А потом у Лужбина вдруг оказалось сто рук, и все сто были одновременно всюду, путаясь в пуговицах, рукавах, каких-то неожиданных лямках. И еще он все время бормотал — девочка моя, девочка, девочка, девочка моя — мягкими, горячими, мокрыми губами, и губы тоже были всюду, так что зажмурившейся Лидочке на секунду показалось, что Лужбин сейчас просто проглотит ее — всосет с тихим чмокающим звуком, будто макаронину, пропитанную жирным сырным соусом. Она попыталась было помочь, но честно не знала, что нужно делать, и потому просто, как ребенок, поднимала руки и сгибала коленки, чтобы было удобнее стягивать никак не прекращающуюся одежду, а Лужбин все бормотал — девочка, девочка, — и тут одежда на них двоих наконец закончилась, и Лидочка вдруг всей кожей ощутила чужое голое тело — горячее, тяжелое, местами неприятно колючее, словно шерстяное.

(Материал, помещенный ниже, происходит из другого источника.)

Column: 41598_2024_73571_MOESM2_ESM.xlsx-pyroptosis-id
Genes (337): ABL1 ACE2 ADORA1 ADORA2A ADORA2B ADORA3 AGER AIM2 AKT1 ALK ANO6 ANXA1 ANXA2 APAF1 APIP APOE APOL1 ASIC1 ATF6 ATG3 ATG7 BAK1 BAX BCL2 BECN1 BHLHE40 BHLHE41 BIRC2 BIRC3 BNIP3 BRCC3 BRD4 BSG BST2 BTK CAMP CAPN1 CARD8 CASP1 CASP3 CASP4 CASP5 CASP6 CASP8 CASP9 CD14 CD274 CDC37 CDK9 CEBPB CEP55 CGAS CHI3L1 CHMP1A CHMP2A CHMP2B CHMP3 CHMP4A CHMP4B CHMP4C CHMP6 CHMP7 CHRFAM7A CLEC5A CPTP CRTAC1 CSNK1A1 CTSG CTSV CXCL8 CYCS DDX3X DHX9 DNMT1 DNMT3A DNMT3B DPEP1 DPP8 DPP9 DRD2 DUOX1 E2F4 EED EEF2K EGFR ELANE ELAVL1 EPHA2 ERP44 EZH2 FADD FGF21 FMR1 FNDC4 FNDC5 FOXO3 FOXP3 FPR2 GBP1 GBP5 GJA1 GLMN GPER1 GSDMA GSDMB GSDMC GSDMD GSDME GSK3B GSTO1 GZMA GZMB H2AB1 H2AC14 H2AC18 H2AC19 H2AC20 H2AC4 H2AC6 H2AC7 H2AC8 H2AJ H2AX H2AZ1 H2AZ2 H2BC1 H2BC10 H2BC11 H2BC12 H2BC13 H2BC14 H2BC15 H2BC17 H2BC21 H2BC26 H2BC3 H2BC4 H2BC5 H2BC6 H2BC7 H2BC8 H2BC9 H3-3A H3-3B H3C1 H3C10 H3C11 H3C12 H3C13 H3C14 H3C15 H3C2 H3C3 H3C4 H3C6 H3C7 H3C8 H4C1 H4C11 H4C12 H4C13 H4C14 H4C15 H4C2 H4C3 H4C4 H4C5 H4C6 H4C8 H4C9 HDAC6 HMGB1 HSP90AA1 HSP90AB1 HTRA1 HUWE1 ICAM1 IFI16 IFIH1 IKBKE IKZF1 IL13 IL13RA2 IL18 IL18BP IL1A IL1B IL1RN IL27 IL32 IL36B IL36G IRAK3 IRF1 IRF2 IRF3 IRGM JUN KIF23 LOC102724334 LRPPRC LY96 LYST MALT1 MAP3K7 MAPK14 MDM2 MEFV MELK METTL14 METTL3 MKI67 MLKL MMP1 MPEG1 MRE11 MST1 MUC20 MYD88 NAIP NCR1 NDUFA13 NEDD4 NEK7 NFE2L2 NFKB1 NFS1 NINJ1 NLRC4 NLRP1 NLRP13 NLRP3 NLRP6 NLRP7 NLRP9 NLRX1 NOS1 NOS2 NR1H2 ORMDL3 OSM P2RX7 PAK2 PANX1 PARP1 PCSK9 PDCD6IP PECAM1 PGF PIF1 PKM PKN2 POLA1 POLA2 POP1 PPARG PRDM1 PRF1 PRIM1 PRIM2 PRKN PRMT5 PRTN3 PTEN PTGS2 PTPN11 PYCARD PYDC2 RAB5A RBBP4 RBBP7 RIPK1 RIPK3 RNF103-CHMP3 SCAF11 SDHB SEC22B SERPINB1 SESN2 SETD7 SEZ6L2 SIGLEC14 SIRT1 SLC16A4 SLC30A7 SMIM1 SNIP1 SQSTM1 STAT3 STING1 STK4 STXBP2 STXBP3 SUGT1 SUZ12 TCEA3 TET2 TFAM TFAP2A TLR2 TLR3 TLR8 TLR9 TNF TNFSF13B TP53 TP63 TRAF6 TREM1 TREM2 TRIM21 TRIM24 TRIM31 TRPM2 TSLP TUBB6 TXNIP UBE2D2 UBE2D3 UBR2 UCP1 USF2 USP24 USP47 USP8 UTS2 VCAM1 VDR VIM VPS28 VPS4B VTN YWHAE YWHAZ ZBP1 ZDHHC1 ZNF532

Column: 41598_2024_73571_MOESM2_ESM.xlsx-parthanatos-id
Genes (23): ADPRS AIFM1 AIMP2 CAST CUL4A DCAF10 DDB1 DIABLO ESR1 ESR2 FEN1 GPX4 MAPK8 MCL1 NAMPT OTUD1 PARP1 PTEN RAB33A RIPK1 RNF146 SQSTM1 TOMM20

Column: 41598_2024_73571_MOESM2_ESM.xlsx-necrosis-id
Genes (458): ACAN ACE ACE2 ACP5 ACTA1 ACTA2 ADA2 ADAM10 ADAM17 ADAMTS2 ADAMTSL2 ADAR ADIPOQ AFP AGER AKT1 ALB ALOX5 ANGPT1 ANXA5 APOA1 APOB APOE APOH APOL1 ARSB B2M BAG4 BAK1 BAX BCL2 BCL2L1 BGLAP BGN BID BIRC2 BIRC3 BIRC5 BMP2 BMP6 BMP7 BPI BRAF C1QTNF1 C1QTNF2 C1QTNF3 C1QTNF4 C1QTNF5 C1QTNF6 C1QTNF7 C1QTNF8 C1QTNF9 C1QTNF9B C4A CALCA CASP1 CASP10 CASP2 CASP3 CASP4 CASP5 CASP7 CASP8 CASP9 CAT CBS CCL11 CCL2 CCL20 CCL3 CCL4 CCL5 CCR1 CCR6 CD14 CD27 CD36 CD4 CD40 CD40LG CD70 CD8A CDH23 CDKN2A CDKN3 CFLAR CHUK COL1A1 COL1A2 COL2A1 COL3A1 COL5A1 COL5A2 COMP CPT2 CREB1 CREBBP CRP CSF1 CSF2 CSF3 CST3 CTC1 CTLA4 CTNNB1 CTSK CXCL10 CXCL8 CXCR3 CYCS CYLD DKC1 DNM1L DSPP DVL3 EDA EDA2R EDAR EDN1 EGF EGFR EGR1 ELANE ELN ELP1 ENG EP300 EPO ERAP1 ESR1 EXT1 F10 F2 F3 F5 FABP1 FADD FAS FASLG FBN1 FBN2 FCGR2A FCGR3A FGF2 FGFR1 FLNA FLNC FN1 FOS FOXE3 GAPDH GATA4 GBA1 GHRL GNPTAB GPT GSDME GZMB HAVCR1 HBB HEY2 HGF HIF1A HLA-A HLA-B HLA-C HLA-DQB1 HLA-DRB1 HMGB1 HMOX1 HP HSP90AA1 HSPA1A IBSP ICAM1 IFNA1 IFNA2 IFNB1 IFNG IFNGR1 IGF1 IGFBP3 IKBKB IKBKG IKZF1 IL10 IL11 IL12A IL12B IL13 IL15 IL17A IL18 IL18R1 IL1A IL1B IL1R1 IL1RAPL2 IL1RN IL2 IL23R IL2RA IL2RB IL3 IL32 IL33 IL4 IL4I1 IL5 IL6 IL6R IL6ST IL7 INS INSR IRAK1 IRF1 IRF3 IRS1 ITGAM ITGB2 ITGB3 JAG1 JAK2 JUN KITLG KRAS KRT18 LBP LCN2 LEP LIF LITAF LOX LPL LTA LTB LTBR MAP3K1 MAP3K14 MAP3K5 MAP3K7 MAPK1 MAPK14 MAPK3 MAPK8 MAPKAPK2 MAT2A MATN3 MB MBL2 MECOM MED12 MEFV MET MFAP5 MIF MLKL MMP1 MMP12 MMP13 MMP14 MMP2 MMP3 MMP8 MMP9 MPO MT-ATP6 MT-CO1 MT-ND6 MTHFR MYC MYD88 MYH11 MYLK NAGLU NDE1 NEK9 NFE2L2 NFKB1 NFKBIA NGFR NHP2 NLRP3 NOD2 NOP10 NOS2 NOS3 NOTCH1 NPM1 NPPA NR3C1 NTRK1 NUP62 OGA OLR1 OPTN OTULIN PARN PARP1 PECAM1 PIK3C2A PIK3CA PIK3CG PLA2G4A PLOD1 POLG POLG2 POMC PPARA PPARG PRF1 PRKG1 PRKN PRL PROC PROS1 PSMD2 PSTPIP1 PTGS1 PTGS2 PTH PTPN11 PTPRC PTX3 RANBP2 RB1 RELA RELT REN RETN RIGI RIPK1 RIPK3 ROBO4 RTEL1 RUNX2 RYR1 SAMHD1 SCARB2 SELE SELL SELP SERPINA1 SERPINC1 SERPINE1 SGCA SH2D1A SIL1 SLC17A5 SLC22A12 SLC25A19 SLC2A1 SLC2A10 SMAD2 SMAD3 SMAD4 SMAD6 SMPD1 SOD1 SOD2 SP1 SPP1 SRC SRFBP1 STAC3 STAT1 STAT3 STAT4 STEAP4 STING1 TANK TERT TGFA TGFB1 TGFB2 TGFB3 TGFBR1 TGFBR2 THBD THBS1 THSD4 TICAM1 TIMP1 TIMP3 TINF2 TIPE1 TIPE2 TIPE3 TLR2 TLR3 TLR4 TLR9 TNF TNFAIP1 TNFAIP2 TNFAIP3 TNFAIP6 TNFAIP8 TNFRSF10A TNFRSF10B TNFRSF10C TNFRSF10D TNFRSF11A TNFRSF11B TNFRSF12A TNFRSF13B TNFRSF13C TNFRSF14 TNFRSF17 TNFRSF18 TNFRSF19 TNFRSF1A TNFRSF1B TNFRSF21 TNFRSF25 TNFRSF4 TNFRSF6B TNFRSF8 TNFRSF9 TNFSF10 TNFSF11 TNFSF12 TNFSF12-TNFSF13 TNFSF13 TNFSF13B TNFSF14 TNFSF15 TNFSF18 TNFSF4 TNFSF8 TNFSF9 TONSL TP53 TRADD TRAF1 TRAF2 TRAF3 TRAF4 TRAF5 TRAF6 TRAP1 TREX1 TRPS1 TRPV4 TYK2 TYMS UBC UMOD USB1 VCAM1 VDR VEGFA VWF WNT5A WRAP53 XIAP ZFP36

От страха и неожиданности она открыла глаза и в миллиметре от себя увидела лицо Лужбина, почти сумасшедшее от непонятного ей напряжения, с распухшими, будто размытыми, расплывшимися губами. Лидочка поймала взглядом громадную морщину на мокром лбу, рыжеватую щетину, невидящие зрачки, щетку коротких бесцветных ресниц, слюну, кипящую в уголке шевелящегося рта — и тут же зажмурилась снова, вся покрывшись мгновенной сизой пупырчатой гусиной кожей.